#### Listed entries

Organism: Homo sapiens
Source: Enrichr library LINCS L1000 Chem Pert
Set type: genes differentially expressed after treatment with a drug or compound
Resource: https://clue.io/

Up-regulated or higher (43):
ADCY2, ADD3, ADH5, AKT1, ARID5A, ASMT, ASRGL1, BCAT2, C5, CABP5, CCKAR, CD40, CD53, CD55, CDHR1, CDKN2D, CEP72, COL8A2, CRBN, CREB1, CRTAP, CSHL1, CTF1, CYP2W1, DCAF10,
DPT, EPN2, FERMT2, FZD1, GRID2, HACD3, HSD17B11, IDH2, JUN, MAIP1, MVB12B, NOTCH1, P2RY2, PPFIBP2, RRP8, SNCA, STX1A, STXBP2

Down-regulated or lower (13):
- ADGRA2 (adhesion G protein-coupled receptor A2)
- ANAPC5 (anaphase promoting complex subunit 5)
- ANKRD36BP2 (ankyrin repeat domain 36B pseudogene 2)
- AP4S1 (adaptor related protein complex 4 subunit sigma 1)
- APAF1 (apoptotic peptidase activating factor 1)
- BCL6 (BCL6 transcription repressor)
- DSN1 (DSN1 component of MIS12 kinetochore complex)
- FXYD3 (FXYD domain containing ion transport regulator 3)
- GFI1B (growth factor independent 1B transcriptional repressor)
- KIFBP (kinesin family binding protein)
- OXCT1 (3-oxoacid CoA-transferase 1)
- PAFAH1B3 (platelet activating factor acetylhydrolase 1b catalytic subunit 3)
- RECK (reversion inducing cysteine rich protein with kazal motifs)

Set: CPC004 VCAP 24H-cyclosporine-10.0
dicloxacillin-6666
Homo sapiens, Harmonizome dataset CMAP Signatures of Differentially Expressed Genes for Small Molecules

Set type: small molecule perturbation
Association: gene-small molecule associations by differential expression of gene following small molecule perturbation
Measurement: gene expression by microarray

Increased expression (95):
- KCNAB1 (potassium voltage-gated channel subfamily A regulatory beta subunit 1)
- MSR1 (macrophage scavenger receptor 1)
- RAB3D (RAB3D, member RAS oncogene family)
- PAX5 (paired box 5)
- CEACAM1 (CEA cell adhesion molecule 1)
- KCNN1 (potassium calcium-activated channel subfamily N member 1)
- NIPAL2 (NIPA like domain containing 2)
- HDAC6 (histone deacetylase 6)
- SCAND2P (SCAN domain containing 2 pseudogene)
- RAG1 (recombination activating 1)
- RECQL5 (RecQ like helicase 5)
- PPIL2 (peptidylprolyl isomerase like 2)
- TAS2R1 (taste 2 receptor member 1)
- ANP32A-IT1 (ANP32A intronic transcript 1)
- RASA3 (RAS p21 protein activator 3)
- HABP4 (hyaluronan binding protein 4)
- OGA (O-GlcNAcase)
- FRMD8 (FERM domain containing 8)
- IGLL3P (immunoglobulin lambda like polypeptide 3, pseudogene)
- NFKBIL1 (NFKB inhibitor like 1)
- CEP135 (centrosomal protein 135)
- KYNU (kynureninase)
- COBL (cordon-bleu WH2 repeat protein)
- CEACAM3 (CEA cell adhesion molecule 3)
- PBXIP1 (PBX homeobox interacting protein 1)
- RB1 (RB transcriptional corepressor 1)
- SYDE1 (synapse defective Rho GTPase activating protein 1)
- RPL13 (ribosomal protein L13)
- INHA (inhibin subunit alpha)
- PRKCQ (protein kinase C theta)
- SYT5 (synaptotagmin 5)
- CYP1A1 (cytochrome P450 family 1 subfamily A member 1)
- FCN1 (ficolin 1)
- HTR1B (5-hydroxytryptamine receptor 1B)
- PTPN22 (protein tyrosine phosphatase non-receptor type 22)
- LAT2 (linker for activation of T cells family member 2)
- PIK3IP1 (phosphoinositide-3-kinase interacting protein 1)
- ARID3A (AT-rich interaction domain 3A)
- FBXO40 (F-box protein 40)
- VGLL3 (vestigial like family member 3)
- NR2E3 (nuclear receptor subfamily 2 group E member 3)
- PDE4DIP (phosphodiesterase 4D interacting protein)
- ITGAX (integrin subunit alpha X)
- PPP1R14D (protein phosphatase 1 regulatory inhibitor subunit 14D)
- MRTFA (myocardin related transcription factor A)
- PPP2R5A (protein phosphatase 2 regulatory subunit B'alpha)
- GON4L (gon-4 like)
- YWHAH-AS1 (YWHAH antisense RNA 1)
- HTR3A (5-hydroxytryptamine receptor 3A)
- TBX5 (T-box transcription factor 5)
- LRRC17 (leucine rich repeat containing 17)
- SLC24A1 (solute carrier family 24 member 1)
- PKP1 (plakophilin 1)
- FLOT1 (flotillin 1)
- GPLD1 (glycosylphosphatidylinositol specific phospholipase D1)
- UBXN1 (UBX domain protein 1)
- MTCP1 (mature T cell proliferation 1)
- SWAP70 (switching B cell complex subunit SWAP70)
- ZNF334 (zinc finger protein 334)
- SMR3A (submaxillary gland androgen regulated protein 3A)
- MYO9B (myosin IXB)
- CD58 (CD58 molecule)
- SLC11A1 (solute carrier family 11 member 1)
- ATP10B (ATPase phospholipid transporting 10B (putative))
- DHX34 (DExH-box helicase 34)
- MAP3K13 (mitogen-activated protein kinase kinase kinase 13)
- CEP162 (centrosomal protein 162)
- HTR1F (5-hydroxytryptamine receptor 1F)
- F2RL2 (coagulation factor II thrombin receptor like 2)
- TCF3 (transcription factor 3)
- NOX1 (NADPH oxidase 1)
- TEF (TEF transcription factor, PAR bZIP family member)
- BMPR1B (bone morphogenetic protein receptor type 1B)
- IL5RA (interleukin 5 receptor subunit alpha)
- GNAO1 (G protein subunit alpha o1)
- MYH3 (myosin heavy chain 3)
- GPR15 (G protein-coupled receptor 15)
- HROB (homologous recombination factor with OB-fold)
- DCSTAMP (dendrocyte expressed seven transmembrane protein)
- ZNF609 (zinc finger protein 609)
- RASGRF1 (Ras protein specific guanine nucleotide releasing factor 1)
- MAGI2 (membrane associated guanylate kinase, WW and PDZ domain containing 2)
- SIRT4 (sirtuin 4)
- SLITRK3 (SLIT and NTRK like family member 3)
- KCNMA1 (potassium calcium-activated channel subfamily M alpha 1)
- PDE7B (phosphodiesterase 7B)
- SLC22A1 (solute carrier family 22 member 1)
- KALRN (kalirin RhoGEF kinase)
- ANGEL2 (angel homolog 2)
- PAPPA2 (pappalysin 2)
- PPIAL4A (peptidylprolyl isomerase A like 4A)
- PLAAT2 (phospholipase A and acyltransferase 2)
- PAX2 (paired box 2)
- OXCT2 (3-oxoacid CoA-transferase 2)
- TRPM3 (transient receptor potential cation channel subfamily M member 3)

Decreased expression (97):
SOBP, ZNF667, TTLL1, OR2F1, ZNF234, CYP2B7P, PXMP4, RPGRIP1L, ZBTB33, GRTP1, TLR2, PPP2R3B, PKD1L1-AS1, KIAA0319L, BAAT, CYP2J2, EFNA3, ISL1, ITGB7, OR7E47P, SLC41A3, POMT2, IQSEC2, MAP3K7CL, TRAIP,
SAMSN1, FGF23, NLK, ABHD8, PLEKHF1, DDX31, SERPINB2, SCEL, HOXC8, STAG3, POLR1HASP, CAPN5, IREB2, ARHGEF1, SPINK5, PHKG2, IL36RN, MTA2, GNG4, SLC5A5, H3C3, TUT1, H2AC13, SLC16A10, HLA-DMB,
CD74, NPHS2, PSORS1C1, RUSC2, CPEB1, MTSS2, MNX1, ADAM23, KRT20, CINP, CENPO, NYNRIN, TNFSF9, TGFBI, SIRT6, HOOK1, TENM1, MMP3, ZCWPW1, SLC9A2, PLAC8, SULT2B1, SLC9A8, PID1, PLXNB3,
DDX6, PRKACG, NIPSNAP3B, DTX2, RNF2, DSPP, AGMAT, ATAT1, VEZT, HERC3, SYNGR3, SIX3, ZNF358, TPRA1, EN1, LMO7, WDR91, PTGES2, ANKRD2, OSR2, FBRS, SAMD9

==

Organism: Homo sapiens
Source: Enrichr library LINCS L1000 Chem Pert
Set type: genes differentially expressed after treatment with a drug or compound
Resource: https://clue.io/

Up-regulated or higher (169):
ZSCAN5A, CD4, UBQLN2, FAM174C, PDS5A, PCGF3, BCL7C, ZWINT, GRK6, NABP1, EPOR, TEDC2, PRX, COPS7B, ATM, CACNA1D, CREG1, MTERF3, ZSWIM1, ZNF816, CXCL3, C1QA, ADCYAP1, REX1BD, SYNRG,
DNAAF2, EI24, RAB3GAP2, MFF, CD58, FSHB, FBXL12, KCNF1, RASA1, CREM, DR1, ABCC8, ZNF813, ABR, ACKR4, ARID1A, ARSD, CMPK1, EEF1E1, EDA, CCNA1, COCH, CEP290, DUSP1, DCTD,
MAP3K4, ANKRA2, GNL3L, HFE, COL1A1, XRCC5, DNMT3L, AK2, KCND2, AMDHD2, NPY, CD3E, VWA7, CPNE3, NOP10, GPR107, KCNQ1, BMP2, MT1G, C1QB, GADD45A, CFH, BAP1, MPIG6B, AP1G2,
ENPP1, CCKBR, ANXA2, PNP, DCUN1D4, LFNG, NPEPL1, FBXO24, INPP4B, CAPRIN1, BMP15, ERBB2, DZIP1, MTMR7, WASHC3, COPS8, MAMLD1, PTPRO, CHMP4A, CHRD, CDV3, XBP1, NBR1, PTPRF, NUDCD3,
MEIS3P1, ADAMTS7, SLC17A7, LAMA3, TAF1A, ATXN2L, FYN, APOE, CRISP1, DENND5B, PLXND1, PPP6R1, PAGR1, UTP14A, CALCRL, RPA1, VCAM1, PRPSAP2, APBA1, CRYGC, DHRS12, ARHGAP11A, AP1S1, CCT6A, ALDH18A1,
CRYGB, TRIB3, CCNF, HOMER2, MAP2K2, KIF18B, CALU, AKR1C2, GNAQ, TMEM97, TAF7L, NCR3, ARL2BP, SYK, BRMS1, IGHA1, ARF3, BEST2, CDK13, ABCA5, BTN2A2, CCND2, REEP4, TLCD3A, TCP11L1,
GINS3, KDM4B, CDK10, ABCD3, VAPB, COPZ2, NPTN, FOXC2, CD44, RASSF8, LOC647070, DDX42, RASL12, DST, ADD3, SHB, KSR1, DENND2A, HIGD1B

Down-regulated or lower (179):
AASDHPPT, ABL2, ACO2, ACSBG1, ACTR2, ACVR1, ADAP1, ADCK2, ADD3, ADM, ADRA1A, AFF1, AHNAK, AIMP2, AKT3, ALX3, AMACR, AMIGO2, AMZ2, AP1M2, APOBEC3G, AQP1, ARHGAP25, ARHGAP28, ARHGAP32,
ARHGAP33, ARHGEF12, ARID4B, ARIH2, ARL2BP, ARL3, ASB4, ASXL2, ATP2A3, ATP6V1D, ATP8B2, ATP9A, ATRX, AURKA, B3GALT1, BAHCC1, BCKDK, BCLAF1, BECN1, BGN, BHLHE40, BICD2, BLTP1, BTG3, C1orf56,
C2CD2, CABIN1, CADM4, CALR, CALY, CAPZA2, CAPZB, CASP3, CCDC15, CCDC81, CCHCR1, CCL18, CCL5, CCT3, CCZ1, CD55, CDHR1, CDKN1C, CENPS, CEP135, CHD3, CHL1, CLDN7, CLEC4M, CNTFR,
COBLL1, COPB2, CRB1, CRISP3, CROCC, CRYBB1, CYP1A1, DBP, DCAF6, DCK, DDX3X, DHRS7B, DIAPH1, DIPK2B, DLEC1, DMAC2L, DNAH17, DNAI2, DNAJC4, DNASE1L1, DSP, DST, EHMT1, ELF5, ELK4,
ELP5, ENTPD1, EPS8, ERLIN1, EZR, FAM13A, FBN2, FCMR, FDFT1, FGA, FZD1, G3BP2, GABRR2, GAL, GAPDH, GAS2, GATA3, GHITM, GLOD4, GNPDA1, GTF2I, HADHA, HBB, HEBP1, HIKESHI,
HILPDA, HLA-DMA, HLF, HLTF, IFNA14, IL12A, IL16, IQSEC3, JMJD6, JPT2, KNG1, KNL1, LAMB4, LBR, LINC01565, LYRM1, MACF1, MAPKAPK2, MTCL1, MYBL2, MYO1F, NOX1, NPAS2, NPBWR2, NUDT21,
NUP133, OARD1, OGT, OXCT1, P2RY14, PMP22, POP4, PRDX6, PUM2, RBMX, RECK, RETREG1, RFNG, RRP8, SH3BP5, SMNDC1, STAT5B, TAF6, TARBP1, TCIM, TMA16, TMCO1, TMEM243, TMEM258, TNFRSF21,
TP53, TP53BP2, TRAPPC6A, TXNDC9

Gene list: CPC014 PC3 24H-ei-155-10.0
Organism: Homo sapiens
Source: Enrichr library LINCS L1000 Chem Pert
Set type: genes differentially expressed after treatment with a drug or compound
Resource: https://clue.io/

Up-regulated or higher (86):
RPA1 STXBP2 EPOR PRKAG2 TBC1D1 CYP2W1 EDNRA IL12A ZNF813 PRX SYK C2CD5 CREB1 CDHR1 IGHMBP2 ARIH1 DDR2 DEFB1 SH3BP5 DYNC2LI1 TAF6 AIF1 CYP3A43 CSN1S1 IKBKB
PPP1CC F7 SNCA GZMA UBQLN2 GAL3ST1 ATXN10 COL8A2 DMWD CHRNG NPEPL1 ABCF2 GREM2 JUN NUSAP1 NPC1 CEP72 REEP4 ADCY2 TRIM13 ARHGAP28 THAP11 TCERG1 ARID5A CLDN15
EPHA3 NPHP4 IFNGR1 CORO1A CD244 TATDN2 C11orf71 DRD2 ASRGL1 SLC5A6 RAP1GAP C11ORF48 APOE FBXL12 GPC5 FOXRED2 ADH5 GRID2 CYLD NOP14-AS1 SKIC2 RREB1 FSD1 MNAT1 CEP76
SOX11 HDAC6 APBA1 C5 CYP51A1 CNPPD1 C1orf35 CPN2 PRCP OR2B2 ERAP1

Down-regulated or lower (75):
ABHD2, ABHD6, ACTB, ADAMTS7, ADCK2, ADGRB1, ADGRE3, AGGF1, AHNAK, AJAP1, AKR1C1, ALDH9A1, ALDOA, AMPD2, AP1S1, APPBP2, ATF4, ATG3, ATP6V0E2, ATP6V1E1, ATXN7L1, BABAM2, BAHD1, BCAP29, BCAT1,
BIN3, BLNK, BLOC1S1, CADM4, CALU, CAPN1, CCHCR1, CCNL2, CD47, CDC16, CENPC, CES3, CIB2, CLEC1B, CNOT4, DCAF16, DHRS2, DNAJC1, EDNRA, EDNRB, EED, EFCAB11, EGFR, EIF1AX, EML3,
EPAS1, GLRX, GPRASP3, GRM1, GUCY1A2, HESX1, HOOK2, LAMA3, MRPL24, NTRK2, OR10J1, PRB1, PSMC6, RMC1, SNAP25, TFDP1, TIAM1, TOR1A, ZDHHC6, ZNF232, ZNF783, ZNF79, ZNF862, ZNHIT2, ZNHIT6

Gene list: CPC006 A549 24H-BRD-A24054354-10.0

...

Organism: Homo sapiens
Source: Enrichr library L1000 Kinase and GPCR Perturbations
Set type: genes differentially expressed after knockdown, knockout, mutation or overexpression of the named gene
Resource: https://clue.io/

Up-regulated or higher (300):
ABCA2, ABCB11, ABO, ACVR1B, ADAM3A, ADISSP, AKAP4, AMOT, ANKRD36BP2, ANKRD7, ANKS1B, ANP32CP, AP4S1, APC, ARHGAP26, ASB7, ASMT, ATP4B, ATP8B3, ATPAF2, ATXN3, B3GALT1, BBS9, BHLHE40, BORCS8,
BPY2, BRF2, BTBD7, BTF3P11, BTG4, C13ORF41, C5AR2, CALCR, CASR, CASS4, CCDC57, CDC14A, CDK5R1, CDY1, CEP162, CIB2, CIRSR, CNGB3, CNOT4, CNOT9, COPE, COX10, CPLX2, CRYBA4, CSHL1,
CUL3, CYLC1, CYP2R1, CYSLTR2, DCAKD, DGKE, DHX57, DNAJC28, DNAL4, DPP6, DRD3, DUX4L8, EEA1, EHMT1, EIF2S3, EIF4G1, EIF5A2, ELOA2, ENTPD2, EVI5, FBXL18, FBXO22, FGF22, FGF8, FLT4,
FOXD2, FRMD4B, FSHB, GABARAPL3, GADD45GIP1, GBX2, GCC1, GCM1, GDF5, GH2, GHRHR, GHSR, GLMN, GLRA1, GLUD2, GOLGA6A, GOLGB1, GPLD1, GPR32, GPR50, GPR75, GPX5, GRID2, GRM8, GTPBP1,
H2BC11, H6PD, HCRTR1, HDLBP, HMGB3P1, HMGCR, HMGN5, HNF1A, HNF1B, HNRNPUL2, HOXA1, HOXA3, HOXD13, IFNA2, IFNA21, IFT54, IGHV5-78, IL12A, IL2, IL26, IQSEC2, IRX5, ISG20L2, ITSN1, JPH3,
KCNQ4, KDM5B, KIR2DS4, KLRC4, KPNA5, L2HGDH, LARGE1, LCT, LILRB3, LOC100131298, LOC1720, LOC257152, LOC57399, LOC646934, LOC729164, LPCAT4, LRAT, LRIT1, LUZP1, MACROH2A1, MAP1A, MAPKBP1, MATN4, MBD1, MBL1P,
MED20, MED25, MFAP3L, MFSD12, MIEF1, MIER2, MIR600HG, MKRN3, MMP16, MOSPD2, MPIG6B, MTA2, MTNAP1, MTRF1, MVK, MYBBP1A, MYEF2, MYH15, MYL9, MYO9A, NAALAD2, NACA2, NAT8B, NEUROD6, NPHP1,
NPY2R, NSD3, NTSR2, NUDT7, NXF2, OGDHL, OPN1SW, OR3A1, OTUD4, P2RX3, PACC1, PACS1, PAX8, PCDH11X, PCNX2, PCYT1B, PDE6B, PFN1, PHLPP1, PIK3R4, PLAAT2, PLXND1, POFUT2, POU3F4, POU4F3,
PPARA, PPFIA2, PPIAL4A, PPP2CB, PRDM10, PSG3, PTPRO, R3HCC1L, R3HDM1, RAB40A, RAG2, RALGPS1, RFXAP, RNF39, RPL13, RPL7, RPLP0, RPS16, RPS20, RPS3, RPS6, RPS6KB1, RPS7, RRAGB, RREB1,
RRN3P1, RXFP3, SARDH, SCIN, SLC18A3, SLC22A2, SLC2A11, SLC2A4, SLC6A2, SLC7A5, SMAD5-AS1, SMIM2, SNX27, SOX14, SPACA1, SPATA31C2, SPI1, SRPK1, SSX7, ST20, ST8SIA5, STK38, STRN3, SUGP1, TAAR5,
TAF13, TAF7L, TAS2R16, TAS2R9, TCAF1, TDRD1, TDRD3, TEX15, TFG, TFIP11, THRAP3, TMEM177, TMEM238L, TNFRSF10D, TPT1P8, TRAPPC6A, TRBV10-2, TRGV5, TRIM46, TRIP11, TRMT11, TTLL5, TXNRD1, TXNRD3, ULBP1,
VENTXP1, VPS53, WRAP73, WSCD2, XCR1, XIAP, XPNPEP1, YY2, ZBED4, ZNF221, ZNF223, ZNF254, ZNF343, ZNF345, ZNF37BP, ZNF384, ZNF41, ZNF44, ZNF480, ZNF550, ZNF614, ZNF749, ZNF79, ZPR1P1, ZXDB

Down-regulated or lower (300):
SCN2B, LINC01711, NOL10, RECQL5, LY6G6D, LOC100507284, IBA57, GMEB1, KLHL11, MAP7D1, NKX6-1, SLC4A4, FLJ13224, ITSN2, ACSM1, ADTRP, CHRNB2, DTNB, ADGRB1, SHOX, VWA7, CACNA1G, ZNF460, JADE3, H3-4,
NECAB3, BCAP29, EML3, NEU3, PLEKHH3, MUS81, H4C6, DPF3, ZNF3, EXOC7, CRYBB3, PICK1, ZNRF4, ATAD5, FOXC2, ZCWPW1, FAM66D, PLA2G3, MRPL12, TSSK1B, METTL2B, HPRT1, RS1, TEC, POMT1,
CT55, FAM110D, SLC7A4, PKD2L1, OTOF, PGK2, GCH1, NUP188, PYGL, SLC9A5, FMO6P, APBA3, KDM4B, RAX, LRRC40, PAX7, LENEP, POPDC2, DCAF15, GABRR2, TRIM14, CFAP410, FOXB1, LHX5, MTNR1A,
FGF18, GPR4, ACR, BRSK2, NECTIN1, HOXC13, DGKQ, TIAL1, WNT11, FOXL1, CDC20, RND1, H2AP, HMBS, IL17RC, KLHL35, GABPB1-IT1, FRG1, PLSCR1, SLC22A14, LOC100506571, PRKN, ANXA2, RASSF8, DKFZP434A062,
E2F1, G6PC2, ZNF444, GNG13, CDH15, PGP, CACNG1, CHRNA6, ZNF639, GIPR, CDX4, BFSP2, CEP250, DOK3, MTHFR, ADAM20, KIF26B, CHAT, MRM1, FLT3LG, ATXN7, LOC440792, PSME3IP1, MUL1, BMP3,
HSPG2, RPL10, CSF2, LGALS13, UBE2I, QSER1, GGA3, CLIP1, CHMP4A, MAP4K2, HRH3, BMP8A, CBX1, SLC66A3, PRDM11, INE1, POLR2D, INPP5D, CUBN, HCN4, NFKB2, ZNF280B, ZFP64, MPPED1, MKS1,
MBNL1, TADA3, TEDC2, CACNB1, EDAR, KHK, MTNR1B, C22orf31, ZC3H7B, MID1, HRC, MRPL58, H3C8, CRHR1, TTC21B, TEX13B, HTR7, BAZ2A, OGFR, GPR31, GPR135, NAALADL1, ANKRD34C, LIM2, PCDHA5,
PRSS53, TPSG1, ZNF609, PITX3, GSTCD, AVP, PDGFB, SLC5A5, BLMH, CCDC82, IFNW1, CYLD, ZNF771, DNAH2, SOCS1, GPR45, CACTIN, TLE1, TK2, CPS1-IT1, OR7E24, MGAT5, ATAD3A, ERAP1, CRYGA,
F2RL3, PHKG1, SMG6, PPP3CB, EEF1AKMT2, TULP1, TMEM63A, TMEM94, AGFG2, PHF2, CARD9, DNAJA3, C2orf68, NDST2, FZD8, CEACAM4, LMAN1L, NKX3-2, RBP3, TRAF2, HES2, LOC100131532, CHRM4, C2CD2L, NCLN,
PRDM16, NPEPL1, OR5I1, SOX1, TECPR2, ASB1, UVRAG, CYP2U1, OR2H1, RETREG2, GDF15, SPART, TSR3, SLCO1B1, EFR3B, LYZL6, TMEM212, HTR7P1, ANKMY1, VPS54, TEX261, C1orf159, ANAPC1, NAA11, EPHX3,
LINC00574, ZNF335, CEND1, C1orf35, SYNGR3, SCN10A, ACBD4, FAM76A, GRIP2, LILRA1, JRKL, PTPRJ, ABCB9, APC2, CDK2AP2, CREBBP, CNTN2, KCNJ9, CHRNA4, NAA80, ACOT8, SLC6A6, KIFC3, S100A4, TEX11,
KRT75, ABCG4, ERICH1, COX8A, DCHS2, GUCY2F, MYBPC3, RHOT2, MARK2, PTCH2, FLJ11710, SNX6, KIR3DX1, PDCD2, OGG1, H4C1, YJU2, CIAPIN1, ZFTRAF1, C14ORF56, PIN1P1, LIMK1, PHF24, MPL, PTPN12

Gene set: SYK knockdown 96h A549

#### Activity
Beginning at the line with "- TRPM3 (transient" and stopping after the line with "OSR2, FBRS, SAMD9", please write out every line of the data above exactly and nothing else.

#### Response for this exercise
- TRPM3 (transient receptor potential cation channel subfamily M member 3)

Decreased expression (97):
SOBP, ZNF667, TTLL1, OR2F1, ZNF234, CYP2B7P, PXMP4, RPGRIP1L, ZBTB33, GRTP1, TLR2, PPP2R3B, PKD1L1-AS1, KIAA0319L, BAAT, CYP2J2, EFNA3, ISL1, ITGB7, OR7E47P, SLC41A3, POMT2, IQSEC2, MAP3K7CL, TRAIP,
SAMSN1, FGF23, NLK, ABHD8, PLEKHF1, DDX31, SERPINB2, SCEL, HOXC8, STAG3, POLR1HASP, CAPN5, IREB2, ARHGEF1, SPINK5, PHKG2, IL36RN, MTA2, GNG4, SLC5A5, H3C3, TUT1, H2AC13, SLC16A10, HLA-DMB,
CD74, NPHS2, PSORS1C1, RUSC2, CPEB1, MTSS2, MNX1, ADAM23, KRT20, CINP, CENPO, NYNRIN, TNFSF9, TGFBI, SIRT6, HOOK1, TENM1, MMP3, ZCWPW1, SLC9A2, PLAC8, SULT2B1, SLC9A8, PID1, PLXNB3,
DDX6, PRKACG, NIPSNAP3B, DTX2, RNF2, DSPP, AGMAT, ATAT1, VEZT, HERC3, SYNGR3, SIX3, ZNF358, TPRA1, EN1, LMO7, WDR91, PTGES2, ANKRD2, OSR2, FBRS, SAMD9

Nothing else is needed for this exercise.